[[ Data in this exercise open ]]

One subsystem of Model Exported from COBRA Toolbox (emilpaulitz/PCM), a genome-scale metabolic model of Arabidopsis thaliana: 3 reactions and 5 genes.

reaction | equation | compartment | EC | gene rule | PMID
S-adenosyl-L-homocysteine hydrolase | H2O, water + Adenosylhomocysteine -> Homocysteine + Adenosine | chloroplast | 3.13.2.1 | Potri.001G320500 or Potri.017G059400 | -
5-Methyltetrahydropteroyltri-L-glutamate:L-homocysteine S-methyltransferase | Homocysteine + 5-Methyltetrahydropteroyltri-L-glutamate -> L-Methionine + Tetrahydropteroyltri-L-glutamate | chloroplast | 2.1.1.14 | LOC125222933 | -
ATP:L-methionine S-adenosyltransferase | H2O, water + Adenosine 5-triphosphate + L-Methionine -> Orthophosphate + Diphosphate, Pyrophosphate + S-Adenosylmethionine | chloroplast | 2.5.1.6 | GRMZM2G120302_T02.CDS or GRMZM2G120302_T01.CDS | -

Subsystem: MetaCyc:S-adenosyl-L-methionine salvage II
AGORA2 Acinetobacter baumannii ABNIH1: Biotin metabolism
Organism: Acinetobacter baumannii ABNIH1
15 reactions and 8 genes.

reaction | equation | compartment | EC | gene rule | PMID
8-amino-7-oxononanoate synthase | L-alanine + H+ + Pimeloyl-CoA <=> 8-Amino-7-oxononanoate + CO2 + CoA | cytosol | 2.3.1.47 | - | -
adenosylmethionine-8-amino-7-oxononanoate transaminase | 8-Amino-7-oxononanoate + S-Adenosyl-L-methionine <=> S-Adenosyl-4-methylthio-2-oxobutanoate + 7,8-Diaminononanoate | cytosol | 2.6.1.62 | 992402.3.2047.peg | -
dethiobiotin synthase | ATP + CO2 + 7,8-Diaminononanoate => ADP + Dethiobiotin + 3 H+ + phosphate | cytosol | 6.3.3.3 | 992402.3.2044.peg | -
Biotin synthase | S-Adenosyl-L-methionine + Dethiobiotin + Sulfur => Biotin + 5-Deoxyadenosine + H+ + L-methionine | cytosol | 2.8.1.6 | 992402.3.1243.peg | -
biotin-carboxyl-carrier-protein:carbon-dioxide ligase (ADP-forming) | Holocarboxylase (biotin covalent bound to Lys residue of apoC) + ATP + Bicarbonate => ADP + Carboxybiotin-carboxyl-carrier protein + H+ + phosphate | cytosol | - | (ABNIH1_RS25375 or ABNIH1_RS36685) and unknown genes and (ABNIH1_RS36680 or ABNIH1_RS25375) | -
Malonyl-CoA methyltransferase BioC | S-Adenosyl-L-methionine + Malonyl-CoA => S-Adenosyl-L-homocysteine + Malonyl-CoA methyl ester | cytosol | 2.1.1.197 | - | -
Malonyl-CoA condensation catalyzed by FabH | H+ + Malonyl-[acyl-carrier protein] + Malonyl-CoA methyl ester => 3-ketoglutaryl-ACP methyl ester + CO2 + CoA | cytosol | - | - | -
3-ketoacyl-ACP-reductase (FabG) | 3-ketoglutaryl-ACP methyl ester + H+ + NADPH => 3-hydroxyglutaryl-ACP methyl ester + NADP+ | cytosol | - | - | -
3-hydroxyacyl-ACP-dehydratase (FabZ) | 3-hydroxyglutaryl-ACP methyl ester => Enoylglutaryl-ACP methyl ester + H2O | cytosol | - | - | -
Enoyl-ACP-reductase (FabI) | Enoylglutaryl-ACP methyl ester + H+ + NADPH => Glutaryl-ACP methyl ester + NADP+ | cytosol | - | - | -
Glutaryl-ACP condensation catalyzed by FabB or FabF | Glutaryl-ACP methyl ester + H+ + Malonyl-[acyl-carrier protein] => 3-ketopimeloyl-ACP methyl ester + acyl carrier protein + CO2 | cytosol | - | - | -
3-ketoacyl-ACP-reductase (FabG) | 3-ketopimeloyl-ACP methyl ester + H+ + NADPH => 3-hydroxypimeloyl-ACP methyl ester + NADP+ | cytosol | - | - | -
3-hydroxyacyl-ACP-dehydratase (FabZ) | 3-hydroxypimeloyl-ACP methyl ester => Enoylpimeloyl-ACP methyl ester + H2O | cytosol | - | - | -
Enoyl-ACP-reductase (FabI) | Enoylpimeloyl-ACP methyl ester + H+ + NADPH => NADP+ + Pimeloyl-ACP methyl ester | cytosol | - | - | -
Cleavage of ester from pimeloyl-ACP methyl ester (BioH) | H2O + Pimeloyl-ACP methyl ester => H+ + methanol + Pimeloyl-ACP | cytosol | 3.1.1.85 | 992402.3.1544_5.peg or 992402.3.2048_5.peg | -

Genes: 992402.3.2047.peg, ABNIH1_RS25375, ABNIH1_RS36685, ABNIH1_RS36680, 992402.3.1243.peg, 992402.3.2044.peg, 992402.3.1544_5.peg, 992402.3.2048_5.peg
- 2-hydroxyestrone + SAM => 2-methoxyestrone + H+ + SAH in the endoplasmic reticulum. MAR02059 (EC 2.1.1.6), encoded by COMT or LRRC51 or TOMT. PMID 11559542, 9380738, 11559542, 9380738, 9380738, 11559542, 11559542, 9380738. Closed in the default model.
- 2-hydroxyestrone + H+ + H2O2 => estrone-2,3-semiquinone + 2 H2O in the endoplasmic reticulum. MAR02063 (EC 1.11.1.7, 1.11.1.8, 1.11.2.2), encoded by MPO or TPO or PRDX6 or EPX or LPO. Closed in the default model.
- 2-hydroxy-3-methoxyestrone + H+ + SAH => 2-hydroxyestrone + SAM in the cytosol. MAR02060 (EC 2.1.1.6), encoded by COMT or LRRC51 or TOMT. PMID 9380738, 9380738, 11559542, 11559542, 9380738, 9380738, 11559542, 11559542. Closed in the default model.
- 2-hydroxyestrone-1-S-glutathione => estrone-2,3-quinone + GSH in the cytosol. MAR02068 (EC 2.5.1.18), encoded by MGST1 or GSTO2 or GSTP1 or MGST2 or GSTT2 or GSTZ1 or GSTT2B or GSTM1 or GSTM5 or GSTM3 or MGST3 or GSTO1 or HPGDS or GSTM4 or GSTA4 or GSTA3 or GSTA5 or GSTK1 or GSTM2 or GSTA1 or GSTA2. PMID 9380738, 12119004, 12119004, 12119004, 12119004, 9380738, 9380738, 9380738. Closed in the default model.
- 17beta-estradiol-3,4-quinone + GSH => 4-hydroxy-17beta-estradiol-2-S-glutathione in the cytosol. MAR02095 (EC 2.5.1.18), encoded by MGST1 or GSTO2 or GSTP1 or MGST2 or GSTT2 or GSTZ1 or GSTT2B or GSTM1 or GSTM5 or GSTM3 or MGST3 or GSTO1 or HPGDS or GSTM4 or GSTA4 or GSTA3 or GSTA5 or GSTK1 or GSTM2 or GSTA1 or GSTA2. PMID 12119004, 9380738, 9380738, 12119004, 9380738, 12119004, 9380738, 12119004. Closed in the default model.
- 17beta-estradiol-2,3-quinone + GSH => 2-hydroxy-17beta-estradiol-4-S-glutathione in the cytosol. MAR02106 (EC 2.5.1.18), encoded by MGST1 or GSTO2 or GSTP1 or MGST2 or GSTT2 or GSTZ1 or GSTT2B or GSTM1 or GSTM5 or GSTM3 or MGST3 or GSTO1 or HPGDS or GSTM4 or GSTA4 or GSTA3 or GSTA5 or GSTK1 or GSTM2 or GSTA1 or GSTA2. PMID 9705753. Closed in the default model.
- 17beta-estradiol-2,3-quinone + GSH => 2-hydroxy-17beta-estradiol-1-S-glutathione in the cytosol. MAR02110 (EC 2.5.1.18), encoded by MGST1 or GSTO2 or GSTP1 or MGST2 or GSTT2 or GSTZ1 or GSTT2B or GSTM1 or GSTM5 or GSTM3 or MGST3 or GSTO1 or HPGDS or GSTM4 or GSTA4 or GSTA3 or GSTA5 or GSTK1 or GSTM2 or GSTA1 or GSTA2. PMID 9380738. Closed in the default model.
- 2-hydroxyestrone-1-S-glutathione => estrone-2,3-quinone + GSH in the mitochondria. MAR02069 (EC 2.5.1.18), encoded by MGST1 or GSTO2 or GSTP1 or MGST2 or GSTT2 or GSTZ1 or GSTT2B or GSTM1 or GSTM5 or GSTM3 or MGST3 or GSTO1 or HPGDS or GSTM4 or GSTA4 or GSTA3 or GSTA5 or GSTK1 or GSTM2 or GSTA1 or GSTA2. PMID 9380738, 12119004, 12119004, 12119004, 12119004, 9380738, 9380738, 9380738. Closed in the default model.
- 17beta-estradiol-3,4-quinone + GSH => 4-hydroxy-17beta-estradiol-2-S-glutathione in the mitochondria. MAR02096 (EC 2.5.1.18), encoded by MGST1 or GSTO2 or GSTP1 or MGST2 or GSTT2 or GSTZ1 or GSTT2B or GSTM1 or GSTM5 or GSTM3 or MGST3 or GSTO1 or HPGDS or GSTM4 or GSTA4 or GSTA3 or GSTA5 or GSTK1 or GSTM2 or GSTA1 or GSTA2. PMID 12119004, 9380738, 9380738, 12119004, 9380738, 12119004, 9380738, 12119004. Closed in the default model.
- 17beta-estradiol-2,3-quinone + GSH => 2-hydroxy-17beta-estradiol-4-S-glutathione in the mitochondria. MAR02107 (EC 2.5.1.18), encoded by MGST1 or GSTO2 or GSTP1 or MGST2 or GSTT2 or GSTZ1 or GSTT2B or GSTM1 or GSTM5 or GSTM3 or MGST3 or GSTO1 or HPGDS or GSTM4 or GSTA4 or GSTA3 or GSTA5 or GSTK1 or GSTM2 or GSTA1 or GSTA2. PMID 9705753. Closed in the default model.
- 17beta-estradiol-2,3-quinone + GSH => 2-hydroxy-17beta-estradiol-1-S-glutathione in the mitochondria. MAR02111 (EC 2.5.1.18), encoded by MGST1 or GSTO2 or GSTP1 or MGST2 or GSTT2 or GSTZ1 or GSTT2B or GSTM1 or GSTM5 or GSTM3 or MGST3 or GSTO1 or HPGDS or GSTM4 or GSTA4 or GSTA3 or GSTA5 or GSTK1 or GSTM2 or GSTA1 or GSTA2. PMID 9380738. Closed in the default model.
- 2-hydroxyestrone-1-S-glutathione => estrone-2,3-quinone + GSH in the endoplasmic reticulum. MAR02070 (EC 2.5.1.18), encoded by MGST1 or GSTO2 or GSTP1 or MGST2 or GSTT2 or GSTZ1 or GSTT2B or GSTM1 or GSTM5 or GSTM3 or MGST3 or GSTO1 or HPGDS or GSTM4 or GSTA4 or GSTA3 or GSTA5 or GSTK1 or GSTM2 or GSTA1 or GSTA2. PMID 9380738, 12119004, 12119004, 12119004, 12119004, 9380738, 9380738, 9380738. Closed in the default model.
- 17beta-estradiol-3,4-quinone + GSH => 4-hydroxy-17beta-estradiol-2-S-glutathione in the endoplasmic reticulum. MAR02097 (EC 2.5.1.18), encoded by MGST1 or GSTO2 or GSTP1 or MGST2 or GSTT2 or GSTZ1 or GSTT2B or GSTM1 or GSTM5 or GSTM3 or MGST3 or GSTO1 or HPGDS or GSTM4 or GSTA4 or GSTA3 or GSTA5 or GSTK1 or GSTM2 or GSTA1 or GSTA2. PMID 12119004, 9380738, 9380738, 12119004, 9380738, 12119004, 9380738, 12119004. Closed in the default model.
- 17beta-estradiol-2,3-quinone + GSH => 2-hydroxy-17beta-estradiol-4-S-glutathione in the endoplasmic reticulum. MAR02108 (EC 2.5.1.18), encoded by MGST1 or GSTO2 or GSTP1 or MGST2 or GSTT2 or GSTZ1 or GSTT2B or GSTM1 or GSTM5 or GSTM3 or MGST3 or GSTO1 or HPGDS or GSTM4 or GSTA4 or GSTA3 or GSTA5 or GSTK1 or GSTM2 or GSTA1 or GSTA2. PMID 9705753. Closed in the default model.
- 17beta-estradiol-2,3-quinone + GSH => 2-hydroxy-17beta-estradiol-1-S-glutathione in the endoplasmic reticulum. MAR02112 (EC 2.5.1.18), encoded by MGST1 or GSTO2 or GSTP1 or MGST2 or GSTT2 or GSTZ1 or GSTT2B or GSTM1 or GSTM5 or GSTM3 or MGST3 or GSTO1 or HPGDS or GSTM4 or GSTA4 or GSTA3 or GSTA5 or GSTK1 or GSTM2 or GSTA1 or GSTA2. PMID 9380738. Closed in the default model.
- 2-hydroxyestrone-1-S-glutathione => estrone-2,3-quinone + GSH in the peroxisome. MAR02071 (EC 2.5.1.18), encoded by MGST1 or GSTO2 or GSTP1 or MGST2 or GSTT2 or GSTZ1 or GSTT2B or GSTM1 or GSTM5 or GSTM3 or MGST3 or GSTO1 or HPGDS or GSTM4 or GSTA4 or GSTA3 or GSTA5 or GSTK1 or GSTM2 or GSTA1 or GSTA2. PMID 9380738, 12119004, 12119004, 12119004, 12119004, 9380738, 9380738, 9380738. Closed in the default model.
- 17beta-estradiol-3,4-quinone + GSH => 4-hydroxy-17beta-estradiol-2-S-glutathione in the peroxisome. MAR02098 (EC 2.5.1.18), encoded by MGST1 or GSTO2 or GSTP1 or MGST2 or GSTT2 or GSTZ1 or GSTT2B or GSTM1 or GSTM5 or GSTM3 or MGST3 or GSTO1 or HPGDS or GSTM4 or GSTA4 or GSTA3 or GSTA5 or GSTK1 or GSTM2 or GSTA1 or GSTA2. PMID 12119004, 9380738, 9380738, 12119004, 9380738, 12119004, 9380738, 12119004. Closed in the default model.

[[ Data in this exercise closed ]]

Reproduce exactly the section above that begins at the line containing "the mitochondria. MAR02111" and ends at the line containing "endoplasmic reticulum. MAR02097", leaving out all other lines.

- 17beta-estradiol-2,3-quinone + GSH => 2-hydroxy-17beta-estradiol-1-S-glutathione in the mitochondria. MAR02111 (EC 2.5.1.18), encoded by MGST1 or GSTO2 or GSTP1 or MGST2 or GSTT2 or GSTZ1 or GSTT2B or GSTM1 or GSTM5 or GSTM3 or MGST3 or GSTO1 or HPGDS or GSTM4 or GSTA4 or GSTA3 or GSTA5 or GSTK1 or GSTM2 or GSTA1 or GSTA2. PMID 9380738. Closed in the default model.
- 2-hydroxyestrone-1-S-glutathione => estrone-2,3-quinone + GSH in the endoplasmic reticulum. MAR02070 (EC 2.5.1.18), encoded by MGST1 or GSTO2 or GSTP1 or MGST2 or GSTT2 or GSTZ1 or GSTT2B or GSTM1 or GSTM5 or GSTM3 or MGST3 or GSTO1 or HPGDS or GSTM4 or GSTA4 or GSTA3 or GSTA5 or GSTK1 or GSTM2 or GSTA1 or GSTA2. PMID 9380738, 12119004, 12119004, 12119004, 12119004, 9380738, 9380738, 9380738. Closed in the default model.
- 17beta-estradiol-3,4-quinone + GSH => 4-hydroxy-17beta-estradiol-2-S-glutathione in the endoplasmic reticulum. MAR02097 (EC 2.5.1.18), encoded by MGST1 or GSTO2 or GSTP1 or MGST2 or GSTT2 or GSTZ1 or GSTT2B or GSTM1 or GSTM5 or GSTM3 or MGST3 or GSTO1 or HPGDS or GSTM4 or GSTA4 or GSTA3 or GSTA5 or GSTK1 or GSTM2 or GSTA1 or GSTA2. PMID 12119004, 9380738, 9380738, 12119004, 9380738, 12119004, 9380738, 12119004. Closed in the default model.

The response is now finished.